Review: Run The Jewels – RTJ4

Jay-Z. Essa é a lista completa de rappers ativos com 45 anos ou mais mantendo ainda uma consistência em alto nível além de El-P e Killer Mike, ambos integrantes do duo Run The Jewels. O sucesso da dupla deve ser ainda mais aclamada se vista a improbabilidade do par: El-P sempre foi um ícone do hip hop alternativo em New York, abrindo caminho pra diversas tendências e artistas (como sonoridades que permitiriam o surgimento de por exemplo Death Grips ou o álbum “Yeezus”), enquanto Killer Mike vem de uma vivência do mundo do tráfico em Atlanta e é um grande militante da causa negra. Como dupla, RTJ tem atualmente a segunda média mais alta de artistas de rap no metacritic, atrás apenas de Kendrick Lamar. Vindo de três álbuns aclamados por crítica e público, Jaime e Michael lançaram agora em 2020 o melhor trabalho de suas carreiras.

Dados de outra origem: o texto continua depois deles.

[Thiamine biosynthesis, prokaryotes, AIR (+ DXP/glycine) => TMP/TPP (module M00895, partly present)]
(1) Sulfur-carrier protein <=> Adenylyl-[sulfur-carrier protein]. Reaction R07459. No gene of this genome is placed on this step.
(2) Adenylyl-[sulfur-carrier protein] <=> Thiocarboxy-[sulfur-carrier protein]. Reaction R07461. No gene of this genome is placed on this step.
(3) New starting compound: Glycine <=> Iminoglycine. Glycine + Oxygen <=> Iminoglycine + Hydrogen peroxide (R07463, EC 1.4.3.19). Catalysed by glycine oxidase: thiO (HEP86_11740).
(4) 1-Deoxy-D-xylulose 5-phosphate + Iminoglycine + Thiocarboxy-[sulfur-carrier protein] <=> 2-[(2R,5Z)-2-Carboxy-4-methylthiazol-5(2H)-ylidene]ethyl phosphate. 1-Deoxy-D-xylulose 5-phosphate + Iminoglycine + Thiocarboxy-[sulfur-carrier protein] <=> 2-[(2R,5Z)-2-Carboxy-4-methylthiazol-5(2H)-ylidene]ethyl phosphate + Sulfur-carrier protein + 2 H2O (R10247, EC 2.8.1.10). Catalysed by thiazole synthase: HEP86_11750.
(5) 2-[(2R,5Z)-2-Carboxy-4-methylthiazol-5(2H)-ylidene]ethyl phosphate <=> 2-(2-Carboxy-4-methylthiazol-5-yl)ethyl phosphate. Reaction R09977. No gene of this genome is placed on this step.
(6) New starting compound: Aminoimidazole ribotide <=> 4-Amino-2-methyl-5-(phosphooxymethyl)pyrimidine. Aminoimidazole ribotide + S-Adenosyl-L-methionine <=> 4-Amino-2-methyl-5-(phosphooxymethyl)pyrimidine + 5'-Deoxyadenosine + L-Methionine + Formate + CO (R03472, EC 4.1.99.17). Catalysed by phosphomethylpyrimidine synthase: thiC (HEP86_20980).
(7) 4-Amino-2-methyl-5-(phosphooxymethyl)pyrimidine <=> 4-Amino-5-hydroxymethyl-2-methylpyrimidine diphosphate. Reaction R04509. No gene of this genome is placed on this step.
(8) 4-Amino-5-hydroxymethyl-2-methylpyrimidine diphosphate + 2-(2-Carboxy-4-methylthiazol-5-yl)ethyl phosphate <=> Thiamin monophosphate. 4-Amino-5-hydroxymethyl-2-methylpyrimidine diphosphate + 2-(2-Carboxy-4-methylthiazol-5-yl)ethyl phosphate <=> Thiamin monophosphate + Diphosphate + CO2 (R10712, EC 2.5.1.3). Catalysed by thiamine-phosphate pyrophosphorylase: HEP86_11725.
(9) Thiamin monophosphate <=> Thiamin diphosphate. ATP + Thiamin monophosphate <=> ADP + Thiamin diphosphate (R00617, EC 2.7.4.16). Catalysed by thiamine-monophosphate kinase: HEP86_28740.

[Methylcitrate cycle (module M00982, partly present)]
(1) Oxaloacetate + Propanoyl-CoA <=> 2-Methylcitrate. Reaction R00931. No gene of this genome is placed on this step.
(2) 2-Methylcitrate <=> 2-Methyl-trans-aconitate. Reaction R11263. No gene of this genome is placed on this step.
(3) 2-Methyl-trans-aconitate <=> (Z)-But-2-ene-1,2,3-tricarboxylate. Reaction R11264. No gene of this genome is placed on this step.
(4) (Z)-But-2-ene-1,2,3-tricarboxylate <=> (2S,3R)-3-Hydroxybutane-1,2,3-tricarboxylate. (2S,3R)-3-Hydroxybutane-1,2,3-tricarboxylate <=> (Z)-But-2-ene-1,2,3-tricarboxylate + H2O (R04425, EC 4.2.1.99). Catalysed by aconitate hydratase A / 2-methylisocitrate dehydratase: acnA.
(5) (2S,3R)-3-Hydroxybutane-1,2,3-tricarboxylate <=> Succinate. (2S,3R)-3-Hydroxybutane-1,2,3-tricarboxylate <=> Pyruvate + Succinate (R00409, EC 4.1.3.30). Catalysed by isocitrate/methylisocitrate lyase: aceA.
(6) Succinate <=> Fumarate. Reaction R02164 (HEP86_11405, HEP86_25310, HEP86_26375, HEP86_11410, HEP86_25305, HEP86_26370, HEP86_11400, sdhC, HEP86_25315), as in step 8 of module M00009.
(7) Fumarate <=> (S)-Malate. Reaction R01082 (HEP86_26220, HEP86_26200), as in step 9 of module M00009.
(8) (S)-Malate <=> Oxaloacetate. Reaction R00342 (HEP86_25030), as in step 10 of module M00009.

[Pyrimidine degradation, uracil => beta-alanine, thymine => 3-aminoisobutanoate (module M00046, partly present)]
(1) Uracil <=> 5,6-Dihydrouracil. Reaction R00978 or R00977. No gene of this genome is placed on this step.
(2) 5,6-Dihydrouracil <=> 3-Ureidopropionate. 5,6-Dihydrouracil + H2O <=> 3-Ureidopropionate (R02269, EC 3.5.2.2). Catalysed by dihydropyrimidinase: hydA (HEP86_32755).
(3) 3-Ureidopropionate <=> beta-Alanine. 3-Ureidopropionate + H2O <=> beta-Alanine + CO2 + Ammonia (R00905, EC 3.5.1.6). Catalysed by beta-ureidopropionase: HEP86_32740; beta-ureidopropionase / N-carbamoyl-L-amino-acid hydrolase: HEP86_16620.
(4) New starting compound: Thymine <=> (R)-5,6-Dihydrothymine. Reaction R01415 or R11026. No gene of this genome is placed on this step.
(5) (R)-5,6-Dihydrothymine <=> (R)-3-Ureidoisobutyrate. (R)-5,6-Dihydrothymine + H2O <=> (R)-3-Ureidoisobutyrate (R03055, EC 3.5.2.2). Catalysed by dihydropyrimidinase: hydA.
(6) (R)-3-Ureidoisobutyrate <=> (R)-3-Amino-2-methylpropanoate. (R)-3-Ureidoisobutyrate + H2O <=> (R)-3-Amino-2-methylpropanoate + CO2 + Ammonia (R04666, EC 3.5.1.6). Catalysed by beta-ureidopropionase: HEP86_32740; beta-ureidopropionase / N-carbamoyl-L-amino-acid hydrolase: HEP86_16620.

RTJ4 pode não pisar em territórios desconhecidos para a dupla ou trazer algo totalmente revolucionário, mas com toda certeza é diferente dos projetos anteriores. Embora seja altamente político, e nessa temática encontre seus melhores versos, o álbum não foca toda sua escrita sobre esse mesmo assunto tal qual o seu antecessor, assim como não gasta uma música inteira pra falar sobre sexo oral (apresenta quase total ausência de piadas sexuais) como feito no segundo projeto; indo além nas comparações, embora bastante experimental e diverso, não varia entre músicas mais rápidas e lentas, recurso comum nos trabalhos anteriores, dessa vez não há espaço para calmaria. Esse álbum traz banger após banger, com uma produção totalmente elétrica e infectante do começo ao fim.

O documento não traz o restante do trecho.